**** Records shown ****

27. 12-methyl-3-hydroxy-tetra-decanoyl-ACP hydro-lyase, EC 4.2.1.59
   12-methyl-3-hydroxy-tetra-decanoyl-ACP => 12-methyl-trans-tetra-dec-2-enoyl-ACP + Water  (cytosol)

28. 12-methyl-trans-tetra-dec-2-enoyl-ACPNAD+ oxidoreductase (A-specific), EC 1.3.1.9
   12-methyl-trans-tetra-dec-2-enoyl-ACP + proton + Nicotinamide adenine dinucleotide - reduced => 12-methyl-tetra-decanoyl-ACP + Nicotinamide adenine dinucleotide  (cytosol)
   Genes: HMPREF9534_RS22650

29. 12-methyl-tetra-decanoyl-ACPmalonyl-[acyl-carrier-protein] C-acyltransferase (decarboxylating), EC 2.3.1.41
   12-methyl-tetra-decanoyl-ACP + proton + Malonyl-[acyl-carrier protein] => 14-methyl-3-oxo-hexa-decanoyl-ACP + acyl carrier protein + Carbon dioxide  (cytosol)
   Genes: HMPREF9534_RS09480 and HMPREF9534_RS09460

30. 14-methyl-3-oxo-hexa-decanoyl-ACPNADP+ oxidoreductase, EC 1.1.1.100
   14-methyl-3-oxo-hexa-decanoyl-ACP + proton + Nicotinamide adenine dinucleotide phosphate - reduced <=> 14-methyl-3-hydroxy-hexa-decanoyl-ACP + Nicotinamide adenine dinucleotide phosphate  (cytosol)
   Genes: HMPREF9534_RS09470 or HMPREF9534_RS06050

31. 14-methyl-3-hydroxy-hexa-decanoyl-ACP hydro-lyase, EC 4.2.1.59
   14-methyl-3-hydroxy-hexa-decanoyl-ACP => 14-methyl-trans-hexa-dec-2-enoyl-ACP + Water  (cytosol)

32. 14-methyl-trans-hexa-dec-2-enoyl-ACPNAD+ oxidoreductase (A-specific), EC 1.3.1.9
   14-methyl-trans-hexa-dec-2-enoyl-ACP + proton + Nicotinamide adenine dinucleotide - reduced => 14-methyl-hexa-decanoyl-ACP + Nicotinamide adenine dinucleotide  (cytosol)
   Genes: HMPREF9534_RS22650

33. 11-methyl-dodecanoyl-ACPmalonyl-[acyl-carrier-protein] C-acyltransferase (decarboxylating), EC 2.3.1.41
   11-methyl-dodecanoyl-ACP + proton + Malonyl-[acyl-carrier protein] => 13-methyl-3-oxo-tetra-decanoyl-ACP + acyl carrier protein + Carbon dioxide  (cytosol)
   Genes: HMPREF9534_RS09480 and HMPREF9534_RS09460

34. 13-methyl-3-oxo-tetra-decanoyl-ACPNADP+ oxidoreductase, EC 1.1.1.100
   13-methyl-3-oxo-tetra-decanoyl-ACP + proton + Nicotinamide adenine dinucleotide phosphate - reduced <=> 13-methyl-3-hydroxy-tetra-decanoyl-ACP + Nicotinamide adenine dinucleotide phosphate  (cytosol)
   Genes: HMPREF9534_RS09470 or HMPREF9534_RS06050

35. 13-methyl-3-hydroxy-tetra-decanoyl-ACP hydro-lyase, EC 4.2.1.59
   13-methyl-3-hydroxy-tetra-decanoyl-ACP => 13-methyl-trans-tetra-dec-2-enoyl-ACP + Water  (cytosol)

36. 13-methyl-trans-tetra-dec-2-enoyl-ACPNAD+ oxidoreductase (A-specific), EC 1.3.1.9
   13-methyl-trans-tetra-dec-2-enoyl-ACP + proton + Nicotinamide adenine dinucleotide - reduced => 13-methyl-tetra-decanoyl-ACP + Nicotinamide adenine dinucleotide  (cytosol)
   Genes: HMPREF9534_RS22650

37. 13-methyl-tetra-decanoyl-ACPmalonyl-[acyl-carrier-protein] C-acyltransferase (decarboxylating), EC 2.3.1.41
   13-methyl-tetra-decanoyl-ACP + proton + Malonyl-[acyl-carrier protein] => 15-methyl-3-oxo-hexa-decanoyl-ACP + acyl carrier protein + Carbon dioxide  (cytosol)
   Genes: HMPREF9534_RS09480 and HMPREF9534_RS09460

38. 15-methyl-3-oxo-hexa-decanoyl-ACPNADP+ oxidoreductase, EC 1.1.1.100
   15-methyl-3-oxo-hexa-decanoyl-ACP + proton + Nicotinamide adenine dinucleotide phosphate - reduced <=> 15-methyl-3-hydroxy-hexa-decanoyl-ACP + Nicotinamide adenine dinucleotide phosphate  (cytosol)
   Genes: HMPREF9534_RS06050 or HMPREF9534_RS09470

39. 15-methyl-3-hydroxy-hexa-decanoyl-ACP hydro-lyase, EC 4.2.1.59
   15-methyl-3-hydroxy-hexa-decanoyl-ACP => 15-methyl-trans-hexa-dec-2-enoyl-ACP + Water  (cytosol)

40. 15-methyl-trans-hexa-dec-2-enoyl-ACPNAD+ oxidoreductase (A-specific), EC 1.3.1.9
   15-methyl-trans-hexa-dec-2-enoyl-ACP + proton + Nicotinamide adenine dinucleotide - reduced => 15-methyl-hexa-decanoyl-ACP + Nicotinamide adenine dinucleotide  (cytosol)
   Genes: HMPREF9534_RS22650

41. 12-methyl-tridecanoyl-ACPmalonyl-[acyl-carrier-protein] C-acyltransferase (decarboxylating), EC 2.3.1.41
   12-methyl-tridecanoyl-ACP + proton + Malonyl-[acyl-carrier protein] => 14-methyl-3-oxo-pentadecanoyl-ACP + acyl carrier protein + Carbon dioxide  (cytosol)
   Genes: HMPREF9534_RS09460 and HMPREF9534_RS09480

42. 14-methyl-3-oxo-pentadecanoyl-ACPNADP+ oxidoreductase, EC 1.1.1.100
   14-methyl-3-oxo-pentadecanoyl-ACP + proton + Nicotinamide adenine dinucleotide phosphate - reduced <=> 14-methyl-3-hydroxy-pentadecanoyl-ACP + Nicotinamide adenine dinucleotide phosphate  (cytosol)
   Genes: HMPREF9534_RS09470 or HMPREF9534_RS06050

43. 2-methylpropionyl-ACPmalonyl-[acyl-carrier-protein] C-acyltransferase (decarboxylating), EC 2.3.1.41
   2-methylpropionyl-ACP,isobutyryl-ACP + proton + Malonyl-[acyl-carrier protein] => 4-methyl-3-oxo-pentanoyl-ACP + acyl carrier protein + Carbon dioxide  (cytosol)
   Genes: HMPREF9534_RS09460 and HMPREF9534_RS09480

44. 4-methyl-3-oxo-pentanoyl-ACPNADP+ oxidoreductase, EC 1.1.1.100
   4-methyl-3-oxo-pentanoyl-ACP + proton + Nicotinamide adenine dinucleotide phosphate - reduced <=> 4-methyl-3-hydroxy-pentanoyl-ACP + Nicotinamide adenine dinucleotide phosphate  (cytosol)
   Genes: HMPREF9534_RS09470 or HMPREF9534_RS06050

****

As listed above, the lines from the line with "34. 13-methyl-3-oxo-tetra-decanoyl-ACPNADP+ oxidoreductase, EC" to the line with "38. 15-methyl-3-oxo-hexa-decanoyl-ACPNADP+ oxidoreductase, EC" are to be echoed exactly, with both ends included and nothing added.

» Finished exercise:
34. 13-methyl-3-oxo-tetra-decanoyl-ACPNADP+ oxidoreductase, EC 1.1.1.100
   13-methyl-3-oxo-tetra-decanoyl-ACP + proton + Nicotinamide adenine dinucleotide phosphate - reduced <=> 13-methyl-3-hydroxy-tetra-decanoyl-ACP + Nicotinamide adenine dinucleotide phosphate  (cytosol)
   Genes: HMPREF9534_RS09470 or HMPREF9534_RS06050

35. 13-methyl-3-hydroxy-tetra-decanoyl-ACP hydro-lyase, EC 4.2.1.59
   13-methyl-3-hydroxy-tetra-decanoyl-ACP => 13-methyl-trans-tetra-dec-2-enoyl-ACP + Water  (cytosol)

36. 13-methyl-trans-tetra-dec-2-enoyl-ACPNAD+ oxidoreductase (A-specific), EC 1.3.1.9
   13-methyl-trans-tetra-dec-2-enoyl-ACP + proton + Nicotinamide adenine dinucleotide - reduced => 13-methyl-tetra-decanoyl-ACP + Nicotinamide adenine dinucleotide  (cytosol)
   Genes: HMPREF9534_RS22650

37. 13-methyl-tetra-decanoyl-ACPmalonyl-[acyl-carrier-protein] C-acyltransferase (decarboxylating), EC 2.3.1.41
   13-methyl-tetra-decanoyl-ACP + proton + Malonyl-[acyl-carrier protein] => 15-methyl-3-oxo-hexa-decanoyl-ACP + acyl carrier protein + Carbon dioxide  (cytosol)
   Genes: HMPREF9534_RS09480 and HMPREF9534_RS09460

38. 15-methyl-3-oxo-hexa-decanoyl-ACPNADP+ oxidoreductase, EC 1.1.1.100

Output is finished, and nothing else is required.